When I sat down for my first day of sixth grade, I never expected that one of the most important people in my life would be sitting a few rows away from me.
I didn’t really know what really friendship meant. There were kids that I hung out with from time to time. Some of them were swimmers like me. Some liked to write like me. I talked to some of them during social studies. But I didn’t know that there could be friends that really change your life.

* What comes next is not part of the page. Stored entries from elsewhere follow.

One subsystem of AGORA2 Roseomonas mucosa ATCC BAA 692, a genome-scale metabolic model of Roseomonas mucosa ATCC BAA 692, version 2.01: 13 reactions and 17 genes.

reaction | equation | compartment | EC | gene rule | PMID
3-deoxy-D-arabino-heptulosonate 7-phosphate synthetase | D-Erythrose 4-phosphate + H2O + Phosphoenolpyruvate → 2-Dehydro-3-deoxy-D-arabino-heptonate 7-phosphate + phosphate | cytosol | 4.1.2.15 | unknown gene and g.242544.CDS.250 and unknown gene | -
3-dehydroquinate synthase | 2-Dehydro-3-deoxy-D-arabino-heptonate 7-phosphate → 3-Dehydroquinate + phosphate | cytosol | 4.2.3.4 | g.242544.CDS.2189 | -
3-dehydroquinate dehydratase, irreversible | 3-Dehydroquinate → 3-Dehydroshikimate + H2O | cytosol | 4.2.1.10 | g.242544.CDS.3007 or g.242544.CDS.446 | -
shikimate dehydrogenase | 3-Dehydroshikimate + H+ + NADPH ⇌ NADP+ + Shikimate | cytosol | 1.1.1.25 | g.242544.CDS.3107 or g.242544.CDS.2994 or g.242544.CDS.3871 | -
shikimate kinase | ATP + Shikimate → ADP + H+ + Shikimate 5-phosphate | cytosol | 2.7.1.71 | g.242544.CDS.2189 | -
3-phosphoshikimate 1-carboxyvinyltransferase | Phosphoenolpyruvate + Shikimate 5-phosphate ⇌ 5-O-(1-Carboxyvinyl)-3-phosphoshikimate + phosphate | cytosol | 2.5.1.19 | g.242544.CDS.1678 or g.242544.CDS.1659 | -
chorismate synthase | 5-O-(1-Carboxyvinyl)-3-phosphoshikimate → chorismate + phosphate | cytosol | 4.2.3.5 | g.242544.CDS.2424 | -
L-arogenate:2-oxoglutarate aminotransferase | L-Arogenate + Oxaloacetate ⇌ L-aspartate + Prephenate | cytosol | 2.6.1.57 | g.242544.CDS.3278 | -
prephenate dehydratase | H+ + Prephenate → CO2 + H2O + keto-phenylpyruvate | cytosol | 4.2.1.51 | g.242544.CDS.3286 | -
Phenylalanine Transaminase | 2-Oxoglutarate + L-phenylalanine ⇌ L-glutamate + keto-phenylpyruvate | cytosol | 2.6.1.1, 2.6.1.42, 2.6.1.5, 2.6.1.57, 2.6.1.58, 2.6.1.9 | g.242544.CDS.3278 and g.242544.CDS.3278 | -
Phenylpyruvate:Oxygen Oxidoreductase (Hydroxylating, Decarboxylating) | O2 + keto-phenylpyruvate → 2-Hydroxyphenylacetate + CO2 | cytosol | 1.13.11.27 | (g.242544.CDS.1270 or g.242544.CDS.3529) or (g.242544.CDS.1270 or g.242544.CDS.3529) | -
2-oxopent-4-enoate hydratase | H2O + 2-Oxopent-4-enoate → 4-Hydroxy-2-oxopentanoate | cytosol | 4.2.1.80 | g.242544.CDS.882 or g.242544.CDS.2081 | -
L-Phenylalanine Carboxy-Lyase | H+ + L-phenylalanine → CO2 + 2-phenylethanamine | cytosol | 4.1.1.28, 4.1.1.53 | g.242544.CDS.3655 | -

Genes: g.242544.CDS.2424, g.242544.CDS.250, g.242544.CDS.2189, g.242544.CDS.3007, g.242544.CDS.446, g.242544.CDS.3278, g.242544.CDS.882, g.242544.CDS.2081, g.242544.CDS.3655, g.242544.CDS.3286, g.242544.CDS.1270, g.242544.CDS.3529, g.242544.CDS.1678, g.242544.CDS.1659, g.242544.CDS.3107, g.242544.CDS.2994, g.242544.CDS.3871

Subsystem: Phenylalanine metabolism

Our friendship started like that. She was a friend that I could talk to about silly things, like how we didn’t want to run sprints in gym class. She was an athlete like me, a talented gymnast. We didn’t really have time to hang out because we both spent hours and hours practicing. The next thing we knew, we talked through the entire 10 minutes of homeroom, until our teacher was telling us to go back to our desks because the pledge of allegiance was about to start.
We were at each other’s lockers between classes and sitting together in the lunchroom. It was easy. She understood me, and I understood her. We could talk for hours and it was natural. There was something different about my friendship with her than anyone else.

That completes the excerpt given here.